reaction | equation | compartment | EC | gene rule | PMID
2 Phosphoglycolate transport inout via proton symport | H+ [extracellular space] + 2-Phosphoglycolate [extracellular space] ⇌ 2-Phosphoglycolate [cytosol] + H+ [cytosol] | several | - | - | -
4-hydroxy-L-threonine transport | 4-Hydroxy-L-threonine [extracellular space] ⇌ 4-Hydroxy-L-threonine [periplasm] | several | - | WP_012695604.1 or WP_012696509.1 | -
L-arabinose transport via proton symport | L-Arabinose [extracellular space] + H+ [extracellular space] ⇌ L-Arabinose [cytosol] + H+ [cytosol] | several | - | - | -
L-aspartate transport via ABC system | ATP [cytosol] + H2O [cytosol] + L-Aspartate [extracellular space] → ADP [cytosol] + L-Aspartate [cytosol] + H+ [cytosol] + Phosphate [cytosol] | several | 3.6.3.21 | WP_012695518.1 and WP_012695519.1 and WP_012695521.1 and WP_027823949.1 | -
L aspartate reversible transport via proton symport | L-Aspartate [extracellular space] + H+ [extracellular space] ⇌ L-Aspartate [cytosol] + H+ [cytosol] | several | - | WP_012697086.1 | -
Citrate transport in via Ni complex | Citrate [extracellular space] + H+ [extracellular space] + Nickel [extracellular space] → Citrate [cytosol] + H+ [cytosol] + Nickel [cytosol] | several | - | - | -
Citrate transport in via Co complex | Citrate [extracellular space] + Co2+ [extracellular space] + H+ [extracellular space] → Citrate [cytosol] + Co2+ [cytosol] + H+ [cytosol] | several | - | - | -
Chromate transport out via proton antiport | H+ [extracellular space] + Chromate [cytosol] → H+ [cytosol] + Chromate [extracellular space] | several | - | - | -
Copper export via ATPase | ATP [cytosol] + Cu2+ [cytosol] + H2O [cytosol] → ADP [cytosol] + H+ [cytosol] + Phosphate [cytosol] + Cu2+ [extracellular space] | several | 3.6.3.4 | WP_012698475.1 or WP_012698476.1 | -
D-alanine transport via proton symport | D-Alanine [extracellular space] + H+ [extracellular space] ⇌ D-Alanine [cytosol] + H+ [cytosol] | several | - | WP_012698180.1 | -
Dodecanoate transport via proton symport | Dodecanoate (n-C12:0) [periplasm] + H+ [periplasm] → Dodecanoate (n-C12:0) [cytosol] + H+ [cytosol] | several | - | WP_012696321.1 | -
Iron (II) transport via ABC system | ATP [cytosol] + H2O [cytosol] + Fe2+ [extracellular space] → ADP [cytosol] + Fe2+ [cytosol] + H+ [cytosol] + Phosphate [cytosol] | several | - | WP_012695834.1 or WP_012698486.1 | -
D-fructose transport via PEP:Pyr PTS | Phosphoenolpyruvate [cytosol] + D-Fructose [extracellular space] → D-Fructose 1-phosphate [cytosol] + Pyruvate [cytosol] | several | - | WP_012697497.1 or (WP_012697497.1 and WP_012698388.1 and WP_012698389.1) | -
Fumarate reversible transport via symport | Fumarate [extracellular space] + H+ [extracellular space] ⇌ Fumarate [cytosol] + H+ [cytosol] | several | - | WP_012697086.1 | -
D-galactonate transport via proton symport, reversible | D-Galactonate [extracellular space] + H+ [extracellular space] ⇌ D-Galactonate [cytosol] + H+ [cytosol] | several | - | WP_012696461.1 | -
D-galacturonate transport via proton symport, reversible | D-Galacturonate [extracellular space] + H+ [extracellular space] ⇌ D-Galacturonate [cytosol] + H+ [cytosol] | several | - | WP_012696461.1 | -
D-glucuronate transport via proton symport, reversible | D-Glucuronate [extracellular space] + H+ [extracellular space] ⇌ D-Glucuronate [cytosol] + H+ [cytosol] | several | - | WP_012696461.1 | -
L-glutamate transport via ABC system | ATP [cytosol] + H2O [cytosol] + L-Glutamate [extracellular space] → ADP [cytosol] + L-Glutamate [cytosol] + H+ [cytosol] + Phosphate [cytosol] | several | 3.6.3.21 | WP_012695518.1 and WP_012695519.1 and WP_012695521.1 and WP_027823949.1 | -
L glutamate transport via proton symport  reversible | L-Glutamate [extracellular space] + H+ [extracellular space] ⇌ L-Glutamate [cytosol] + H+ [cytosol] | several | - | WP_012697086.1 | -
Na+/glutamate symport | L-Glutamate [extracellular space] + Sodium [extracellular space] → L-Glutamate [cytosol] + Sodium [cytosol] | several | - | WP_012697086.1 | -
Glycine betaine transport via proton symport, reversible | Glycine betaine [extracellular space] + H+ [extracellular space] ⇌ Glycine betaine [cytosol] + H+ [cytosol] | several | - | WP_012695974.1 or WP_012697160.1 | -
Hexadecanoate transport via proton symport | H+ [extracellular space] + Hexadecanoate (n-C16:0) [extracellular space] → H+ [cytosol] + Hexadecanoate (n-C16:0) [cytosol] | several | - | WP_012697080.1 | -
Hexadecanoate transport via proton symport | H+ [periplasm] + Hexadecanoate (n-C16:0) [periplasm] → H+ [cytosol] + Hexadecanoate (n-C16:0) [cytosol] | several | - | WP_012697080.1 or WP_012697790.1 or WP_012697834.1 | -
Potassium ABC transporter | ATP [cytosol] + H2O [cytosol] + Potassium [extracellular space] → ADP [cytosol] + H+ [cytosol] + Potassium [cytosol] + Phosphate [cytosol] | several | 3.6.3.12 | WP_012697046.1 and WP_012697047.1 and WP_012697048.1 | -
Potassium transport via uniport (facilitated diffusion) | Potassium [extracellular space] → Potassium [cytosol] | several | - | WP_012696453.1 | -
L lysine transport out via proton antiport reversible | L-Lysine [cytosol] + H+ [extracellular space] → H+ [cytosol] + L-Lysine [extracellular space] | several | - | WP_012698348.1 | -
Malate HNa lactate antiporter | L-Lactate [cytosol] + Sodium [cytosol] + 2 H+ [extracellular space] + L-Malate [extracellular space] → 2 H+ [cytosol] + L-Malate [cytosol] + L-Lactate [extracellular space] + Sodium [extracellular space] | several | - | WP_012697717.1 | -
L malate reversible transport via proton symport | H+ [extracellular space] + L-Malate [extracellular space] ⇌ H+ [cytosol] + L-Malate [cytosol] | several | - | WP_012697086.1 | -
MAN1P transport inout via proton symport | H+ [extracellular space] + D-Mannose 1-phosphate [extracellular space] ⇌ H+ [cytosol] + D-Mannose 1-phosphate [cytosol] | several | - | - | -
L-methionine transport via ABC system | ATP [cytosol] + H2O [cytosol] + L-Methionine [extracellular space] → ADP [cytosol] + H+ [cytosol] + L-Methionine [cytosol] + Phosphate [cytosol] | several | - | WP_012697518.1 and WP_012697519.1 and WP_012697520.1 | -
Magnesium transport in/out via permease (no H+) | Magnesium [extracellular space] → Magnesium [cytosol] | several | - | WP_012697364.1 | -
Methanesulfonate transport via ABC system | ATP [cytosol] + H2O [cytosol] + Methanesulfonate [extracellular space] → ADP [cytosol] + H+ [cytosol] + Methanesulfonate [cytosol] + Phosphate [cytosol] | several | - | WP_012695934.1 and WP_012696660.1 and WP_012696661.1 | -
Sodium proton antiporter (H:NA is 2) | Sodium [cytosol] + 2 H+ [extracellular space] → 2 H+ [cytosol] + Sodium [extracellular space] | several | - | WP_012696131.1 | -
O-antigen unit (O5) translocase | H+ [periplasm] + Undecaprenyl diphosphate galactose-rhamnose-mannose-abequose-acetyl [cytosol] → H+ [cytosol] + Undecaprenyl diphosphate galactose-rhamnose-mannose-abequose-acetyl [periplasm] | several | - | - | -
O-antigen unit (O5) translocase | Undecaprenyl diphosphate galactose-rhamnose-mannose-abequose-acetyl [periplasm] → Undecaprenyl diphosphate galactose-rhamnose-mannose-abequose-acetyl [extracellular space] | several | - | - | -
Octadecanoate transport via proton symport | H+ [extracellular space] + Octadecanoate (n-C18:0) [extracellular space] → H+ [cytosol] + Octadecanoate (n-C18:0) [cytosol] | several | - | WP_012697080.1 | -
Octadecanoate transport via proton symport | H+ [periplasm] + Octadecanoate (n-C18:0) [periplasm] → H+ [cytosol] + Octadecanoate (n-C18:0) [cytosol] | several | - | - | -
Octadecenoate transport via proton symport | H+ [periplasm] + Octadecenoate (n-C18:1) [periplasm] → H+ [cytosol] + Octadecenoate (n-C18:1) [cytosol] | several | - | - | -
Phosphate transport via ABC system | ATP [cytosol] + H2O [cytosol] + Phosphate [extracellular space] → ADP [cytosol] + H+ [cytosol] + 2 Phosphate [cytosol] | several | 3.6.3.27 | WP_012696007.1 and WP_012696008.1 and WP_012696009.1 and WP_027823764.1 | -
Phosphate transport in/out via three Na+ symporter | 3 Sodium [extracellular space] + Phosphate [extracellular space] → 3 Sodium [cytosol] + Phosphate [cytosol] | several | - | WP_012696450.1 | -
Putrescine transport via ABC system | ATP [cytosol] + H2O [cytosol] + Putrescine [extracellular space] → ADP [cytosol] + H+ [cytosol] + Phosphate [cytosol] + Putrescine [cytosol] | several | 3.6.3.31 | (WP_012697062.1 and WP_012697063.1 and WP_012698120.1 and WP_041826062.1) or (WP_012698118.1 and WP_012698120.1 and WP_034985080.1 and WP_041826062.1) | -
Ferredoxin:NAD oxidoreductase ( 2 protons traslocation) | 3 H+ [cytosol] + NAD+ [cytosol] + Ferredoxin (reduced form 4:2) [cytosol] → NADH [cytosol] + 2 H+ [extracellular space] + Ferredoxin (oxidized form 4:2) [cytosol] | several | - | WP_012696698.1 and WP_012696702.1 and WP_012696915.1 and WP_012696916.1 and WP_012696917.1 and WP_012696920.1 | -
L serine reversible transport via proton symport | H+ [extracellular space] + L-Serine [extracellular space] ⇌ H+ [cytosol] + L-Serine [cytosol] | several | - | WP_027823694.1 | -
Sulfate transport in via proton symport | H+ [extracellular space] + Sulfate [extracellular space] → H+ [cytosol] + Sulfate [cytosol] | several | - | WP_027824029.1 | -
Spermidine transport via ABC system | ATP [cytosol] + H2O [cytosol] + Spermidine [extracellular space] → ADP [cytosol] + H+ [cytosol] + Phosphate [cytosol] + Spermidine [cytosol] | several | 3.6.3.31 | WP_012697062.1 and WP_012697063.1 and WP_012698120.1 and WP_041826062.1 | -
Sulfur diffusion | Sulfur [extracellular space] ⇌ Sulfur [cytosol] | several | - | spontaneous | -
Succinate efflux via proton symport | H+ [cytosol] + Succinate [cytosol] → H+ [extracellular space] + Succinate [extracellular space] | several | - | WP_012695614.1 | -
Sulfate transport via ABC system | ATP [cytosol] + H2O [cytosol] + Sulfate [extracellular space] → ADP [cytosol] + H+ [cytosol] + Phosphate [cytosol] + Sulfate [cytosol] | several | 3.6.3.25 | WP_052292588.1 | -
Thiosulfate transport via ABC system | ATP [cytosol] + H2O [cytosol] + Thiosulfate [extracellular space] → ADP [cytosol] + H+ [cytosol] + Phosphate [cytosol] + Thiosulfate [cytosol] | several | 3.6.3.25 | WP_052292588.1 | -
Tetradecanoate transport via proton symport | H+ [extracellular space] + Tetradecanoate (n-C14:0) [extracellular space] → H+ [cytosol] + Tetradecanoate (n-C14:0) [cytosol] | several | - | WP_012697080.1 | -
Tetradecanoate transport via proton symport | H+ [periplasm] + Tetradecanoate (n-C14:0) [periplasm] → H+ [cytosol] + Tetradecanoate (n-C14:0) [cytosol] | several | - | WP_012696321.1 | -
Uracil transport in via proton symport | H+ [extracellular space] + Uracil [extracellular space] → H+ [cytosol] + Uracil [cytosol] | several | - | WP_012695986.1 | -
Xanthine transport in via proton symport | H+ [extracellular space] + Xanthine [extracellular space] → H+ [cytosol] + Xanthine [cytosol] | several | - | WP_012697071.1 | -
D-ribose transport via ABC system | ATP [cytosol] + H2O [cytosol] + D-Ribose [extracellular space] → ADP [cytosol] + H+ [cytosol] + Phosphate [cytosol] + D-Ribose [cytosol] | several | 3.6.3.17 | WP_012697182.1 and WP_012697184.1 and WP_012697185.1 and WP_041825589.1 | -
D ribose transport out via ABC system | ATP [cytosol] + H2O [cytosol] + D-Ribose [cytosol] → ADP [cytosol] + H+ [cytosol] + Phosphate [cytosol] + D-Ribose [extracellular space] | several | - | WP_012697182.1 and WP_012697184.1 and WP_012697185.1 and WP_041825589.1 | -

> EXERCISE AIM: Would you return each line of the material above, unchanged, from the first one through the line where "Chromate transport out" appears?

> SOLUTION FOR THIS PROBLEM:
reaction | equation | compartment | EC | gene rule | PMID
2 Phosphoglycolate transport inout via proton symport | H+ [extracellular space] + 2-Phosphoglycolate [extracellular space] ⇌ 2-Phosphoglycolate [cytosol] + H+ [cytosol] | several | - | - | -
4-hydroxy-L-threonine transport | 4-Hydroxy-L-threonine [extracellular space] ⇌ 4-Hydroxy-L-threonine [periplasm] | several | - | WP_012695604.1 or WP_012696509.1 | -
L-arabinose transport via proton symport | L-Arabinose [extracellular space] + H+ [extracellular space] ⇌ L-Arabinose [cytosol] + H+ [cytosol] | several | - | - | -
L-aspartate transport via ABC system | ATP [cytosol] + H2O [cytosol] + L-Aspartate [extracellular space] → ADP [cytosol] + L-Aspartate [cytosol] + H+ [cytosol] + Phosphate [cytosol] | several | 3.6.3.21 | WP_012695518.1 and WP_012695519.1 and WP_012695521.1 and WP_027823949.1 | -
L aspartate reversible transport via proton symport | L-Aspartate [extracellular space] + H+ [extracellular space] ⇌ L-Aspartate [cytosol] + H+ [cytosol] | several | - | WP_012697086.1 | -
Citrate transport in via Ni complex | Citrate [extracellular space] + H+ [extracellular space] + Nickel [extracellular space] → Citrate [cytosol] + H+ [cytosol] + Nickel [cytosol] | several | - | - | -
Citrate transport in via Co complex | Citrate [extracellular space] + Co2+ [extracellular space] + H+ [extracellular space] → Citrate [cytosol] + Co2+ [cytosol] + H+ [cytosol] | several | - | - | -
Chromate transport out via proton antiport | H+ [extracellular space] + Chromate [cytosol] → H+ [cytosol] + Chromate [extracellular space] | several | - | - | -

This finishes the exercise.